● **Exercise**
Recreate the entire listing that appears below, exactly.
══ Stored data ══
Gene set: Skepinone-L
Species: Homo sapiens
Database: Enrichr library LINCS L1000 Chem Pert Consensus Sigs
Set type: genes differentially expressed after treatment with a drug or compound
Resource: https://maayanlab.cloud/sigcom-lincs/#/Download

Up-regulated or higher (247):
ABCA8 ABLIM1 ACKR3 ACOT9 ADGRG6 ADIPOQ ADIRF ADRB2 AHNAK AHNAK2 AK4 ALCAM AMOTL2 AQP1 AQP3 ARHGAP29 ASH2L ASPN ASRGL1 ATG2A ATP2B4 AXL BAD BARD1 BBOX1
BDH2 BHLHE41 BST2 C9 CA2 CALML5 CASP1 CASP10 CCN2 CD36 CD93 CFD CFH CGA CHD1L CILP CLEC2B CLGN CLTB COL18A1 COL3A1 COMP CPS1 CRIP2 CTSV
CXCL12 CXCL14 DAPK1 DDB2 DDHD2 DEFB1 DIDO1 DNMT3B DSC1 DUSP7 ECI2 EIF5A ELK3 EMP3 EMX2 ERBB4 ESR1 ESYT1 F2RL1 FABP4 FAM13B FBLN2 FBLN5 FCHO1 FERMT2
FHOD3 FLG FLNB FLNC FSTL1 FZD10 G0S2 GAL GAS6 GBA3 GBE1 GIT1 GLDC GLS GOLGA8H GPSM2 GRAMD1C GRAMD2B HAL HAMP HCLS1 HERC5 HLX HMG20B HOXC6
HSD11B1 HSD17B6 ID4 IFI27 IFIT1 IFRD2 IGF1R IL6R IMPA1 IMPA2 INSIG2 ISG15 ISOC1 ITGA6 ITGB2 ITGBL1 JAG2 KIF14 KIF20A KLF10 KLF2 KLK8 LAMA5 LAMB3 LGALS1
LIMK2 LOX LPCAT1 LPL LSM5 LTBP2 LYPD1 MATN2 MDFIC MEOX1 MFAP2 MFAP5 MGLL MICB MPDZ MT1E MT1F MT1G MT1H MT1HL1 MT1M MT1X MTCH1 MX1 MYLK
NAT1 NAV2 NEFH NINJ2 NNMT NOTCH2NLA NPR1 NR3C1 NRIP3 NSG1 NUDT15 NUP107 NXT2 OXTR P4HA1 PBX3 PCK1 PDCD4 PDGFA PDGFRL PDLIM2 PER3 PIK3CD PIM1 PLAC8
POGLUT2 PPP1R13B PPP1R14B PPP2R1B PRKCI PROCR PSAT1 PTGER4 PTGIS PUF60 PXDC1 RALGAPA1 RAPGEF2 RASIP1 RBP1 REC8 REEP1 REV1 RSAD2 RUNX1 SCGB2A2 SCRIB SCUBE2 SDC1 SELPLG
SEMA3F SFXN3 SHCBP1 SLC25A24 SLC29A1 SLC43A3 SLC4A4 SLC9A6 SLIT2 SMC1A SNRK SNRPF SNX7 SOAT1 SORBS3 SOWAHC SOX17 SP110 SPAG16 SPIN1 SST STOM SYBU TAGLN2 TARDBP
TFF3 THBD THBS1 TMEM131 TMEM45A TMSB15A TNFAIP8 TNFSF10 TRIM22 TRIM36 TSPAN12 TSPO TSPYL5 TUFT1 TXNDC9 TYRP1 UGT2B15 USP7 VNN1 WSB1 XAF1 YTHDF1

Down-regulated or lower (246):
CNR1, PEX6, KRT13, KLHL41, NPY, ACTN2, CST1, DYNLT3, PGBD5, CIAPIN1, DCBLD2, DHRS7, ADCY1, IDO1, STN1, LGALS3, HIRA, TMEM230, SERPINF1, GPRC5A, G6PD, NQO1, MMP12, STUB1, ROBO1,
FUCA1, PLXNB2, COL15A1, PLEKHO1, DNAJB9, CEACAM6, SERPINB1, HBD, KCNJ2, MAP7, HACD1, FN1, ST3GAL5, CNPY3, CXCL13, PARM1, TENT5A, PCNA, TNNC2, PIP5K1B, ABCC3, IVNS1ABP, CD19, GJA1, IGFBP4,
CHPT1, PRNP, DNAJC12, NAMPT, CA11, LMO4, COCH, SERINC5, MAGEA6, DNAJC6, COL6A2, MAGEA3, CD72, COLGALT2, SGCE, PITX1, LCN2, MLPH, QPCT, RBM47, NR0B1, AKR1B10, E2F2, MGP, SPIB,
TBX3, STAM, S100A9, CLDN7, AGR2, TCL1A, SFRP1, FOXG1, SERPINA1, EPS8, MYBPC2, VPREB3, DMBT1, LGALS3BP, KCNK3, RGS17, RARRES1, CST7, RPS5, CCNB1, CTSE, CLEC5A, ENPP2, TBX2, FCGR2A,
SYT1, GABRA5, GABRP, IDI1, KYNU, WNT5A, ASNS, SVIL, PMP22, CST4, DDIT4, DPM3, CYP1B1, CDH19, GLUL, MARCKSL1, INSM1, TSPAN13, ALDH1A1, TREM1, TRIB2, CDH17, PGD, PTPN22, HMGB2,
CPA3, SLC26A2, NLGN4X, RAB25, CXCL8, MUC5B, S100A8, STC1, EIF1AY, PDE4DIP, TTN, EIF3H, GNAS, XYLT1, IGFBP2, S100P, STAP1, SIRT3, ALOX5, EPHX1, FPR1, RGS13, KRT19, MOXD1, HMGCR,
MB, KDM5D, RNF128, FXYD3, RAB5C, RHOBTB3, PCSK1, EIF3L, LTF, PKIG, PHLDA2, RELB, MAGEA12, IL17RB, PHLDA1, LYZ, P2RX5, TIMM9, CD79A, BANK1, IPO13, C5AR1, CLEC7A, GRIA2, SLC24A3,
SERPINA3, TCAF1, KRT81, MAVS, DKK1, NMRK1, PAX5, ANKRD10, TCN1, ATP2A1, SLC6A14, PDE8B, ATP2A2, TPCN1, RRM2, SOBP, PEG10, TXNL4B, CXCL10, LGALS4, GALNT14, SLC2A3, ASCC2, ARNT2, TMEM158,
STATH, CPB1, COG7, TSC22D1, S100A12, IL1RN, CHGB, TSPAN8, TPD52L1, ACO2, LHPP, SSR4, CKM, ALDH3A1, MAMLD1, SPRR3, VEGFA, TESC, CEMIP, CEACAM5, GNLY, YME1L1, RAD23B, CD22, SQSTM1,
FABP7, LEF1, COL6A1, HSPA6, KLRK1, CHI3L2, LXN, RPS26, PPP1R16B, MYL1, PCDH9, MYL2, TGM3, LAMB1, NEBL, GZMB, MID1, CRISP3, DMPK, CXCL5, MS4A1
═══
● **Answer to the problem**
Gene set: Skepinone-L
Species: Homo sapiens
Database: Enrichr library LINCS L1000 Chem Pert Consensus Sigs
Set type: genes differentially expressed after treatment with a drug or compound
Resource: https://maayanlab.cloud/sigcom-lincs/#/Download

Up-regulated or higher (247):
ABCA8 ABLIM1 ACKR3 ACOT9 ADGRG6 ADIPOQ ADIRF ADRB2 AHNAK AHNAK2 AK4 ALCAM AMOTL2 AQP1 AQP3 ARHGAP29 ASH2L ASPN ASRGL1 ATG2A ATP2B4 AXL BAD BARD1 BBOX1
BDH2 BHLHE41 BST2 C9 CA2 CALML5 CASP1 CASP10 CCN2 CD36 CD93 CFD CFH CGA CHD1L CILP CLEC2B CLGN CLTB COL18A1 COL3A1 COMP CPS1 CRIP2 CTSV
CXCL12 CXCL14 DAPK1 DDB2 DDHD2 DEFB1 DIDO1 DNMT3B DSC1 DUSP7 ECI2 EIF5A ELK3 EMP3 EMX2 ERBB4 ESR1 ESYT1 F2RL1 FABP4 FAM13B FBLN2 FBLN5 FCHO1 FERMT2
FHOD3 FLG FLNB FLNC FSTL1 FZD10 G0S2 GAL GAS6 GBA3 GBE1 GIT1 GLDC GLS GOLGA8H GPSM2 GRAMD1C GRAMD2B HAL HAMP HCLS1 HERC5 HLX HMG20B HOXC6
HSD11B1 HSD17B6 ID4 IFI27 IFIT1 IFRD2 IGF1R IL6R IMPA1 IMPA2 INSIG2 ISG15 ISOC1 ITGA6 ITGB2 ITGBL1 JAG2 KIF14 KIF20A KLF10 KLF2 KLK8 LAMA5 LAMB3 LGALS1
LIMK2 LOX LPCAT1 LPL LSM5 LTBP2 LYPD1 MATN2 MDFIC MEOX1 MFAP2 MFAP5 MGLL MICB MPDZ MT1E MT1F MT1G MT1H MT1HL1 MT1M MT1X MTCH1 MX1 MYLK
NAT1 NAV2 NEFH NINJ2 NNMT NOTCH2NLA NPR1 NR3C1 NRIP3 NSG1 NUDT15 NUP107 NXT2 OXTR P4HA1 PBX3 PCK1 PDCD4 PDGFA PDGFRL PDLIM2 PER3 PIK3CD PIM1 PLAC8
POGLUT2 PPP1R13B PPP1R14B PPP2R1B PRKCI PROCR PSAT1 PTGER4 PTGIS PUF60 PXDC1 RALGAPA1 RAPGEF2 RASIP1 RBP1 REC8 REEP1 REV1 RSAD2 RUNX1 SCGB2A2 SCRIB SCUBE2 SDC1 SELPLG
SEMA3F SFXN3 SHCBP1 SLC25A24 SLC29A1 SLC43A3 SLC4A4 SLC9A6 SLIT2 SMC1A SNRK SNRPF SNX7 SOAT1 SORBS3 SOWAHC SOX17 SP110 SPAG16 SPIN1 SST STOM SYBU TAGLN2 TARDBP
TFF3 THBD THBS1 TMEM131 TMEM45A TMSB15A TNFAIP8 TNFSF10 TRIM22 TRIM36 TSPAN12 TSPO TSPYL5 TUFT1 TXNDC9 TYRP1 UGT2B15 USP7 VNN1 WSB1 XAF1 YTHDF1

Down-regulated or lower (246):
CNR1, PEX6, KRT13, KLHL41, NPY, ACTN2, CST1, DYNLT3, PGBD5, CIAPIN1, DCBLD2, DHRS7, ADCY1, IDO1, STN1, LGALS3, HIRA, TMEM230, SERPINF1, GPRC5A, G6PD, NQO1, MMP12, STUB1, ROBO1,
FUCA1, PLXNB2, COL15A1, PLEKHO1, DNAJB9, CEACAM6, SERPINB1, HBD, KCNJ2, MAP7, HACD1, FN1, ST3GAL5, CNPY3, CXCL13, PARM1, TENT5A, PCNA, TNNC2, PIP5K1B, ABCC3, IVNS1ABP, CD19, GJA1, IGFBP4,
CHPT1, PRNP, DNAJC12, NAMPT, CA11, LMO4, COCH, SERINC5, MAGEA6, DNAJC6, COL6A2, MAGEA3, CD72, COLGALT2, SGCE, PITX1, LCN2, MLPH, QPCT, RBM47, NR0B1, AKR1B10, E2F2, MGP, SPIB,
TBX3, STAM, S100A9, CLDN7, AGR2, TCL1A, SFRP1, FOXG1, SERPINA1, EPS8, MYBPC2, VPREB3, DMBT1, LGALS3BP, KCNK3, RGS17, RARRES1, CST7, RPS5, CCNB1, CTSE, CLEC5A, ENPP2, TBX2, FCGR2A,
SYT1, GABRA5, GABRP, IDI1, KYNU, WNT5A, ASNS, SVIL, PMP22, CST4, DDIT4, DPM3, CYP1B1, CDH19, GLUL, MARCKSL1, INSM1, TSPAN13, ALDH1A1, TREM1, TRIB2, CDH17, PGD, PTPN22, HMGB2,
CPA3, SLC26A2, NLGN4X, RAB25, CXCL8, MUC5B, S100A8, STC1, EIF1AY, PDE4DIP, TTN, EIF3H, GNAS, XYLT1, IGFBP2, S100P, STAP1, SIRT3, ALOX5, EPHX1, FPR1, RGS13, KRT19, MOXD1, HMGCR,
MB, KDM5D, RNF128, FXYD3, RAB5C, RHOBTB3, PCSK1, EIF3L, LTF, PKIG, PHLDA2, RELB, MAGEA12, IL17RB, PHLDA1, LYZ, P2RX5, TIMM9, CD79A, BANK1, IPO13, C5AR1, CLEC7A, GRIA2, SLC24A3,
SERPINA3, TCAF1, KRT81, MAVS, DKK1, NMRK1, PAX5, ANKRD10, TCN1, ATP2A1, SLC6A14, PDE8B, ATP2A2, TPCN1, RRM2, SOBP, PEG10, TXNL4B, CXCL10, LGALS4, GALNT14, SLC2A3, ASCC2, ARNT2, TMEM158,
STATH, CPB1, COG7, TSC22D1, S100A12, IL1RN, CHGB, TSPAN8, TPD52L1, ACO2, LHPP, SSR4, CKM, ALDH3A1, MAMLD1, SPRR3, VEGFA, TESC, CEMIP, CEACAM5, GNLY, YME1L1, RAD23B, CD22, SQSTM1,
FABP7, LEF1, COL6A1, HSPA6, KLRK1, CHI3L2, LXN, RPS26, PPP1R16B, MYL1, PCDH9, MYL2, TGM3, LAMB1, NEBL, GZMB, MID1, CRISP3, DMPK, CXCL5, MS4A1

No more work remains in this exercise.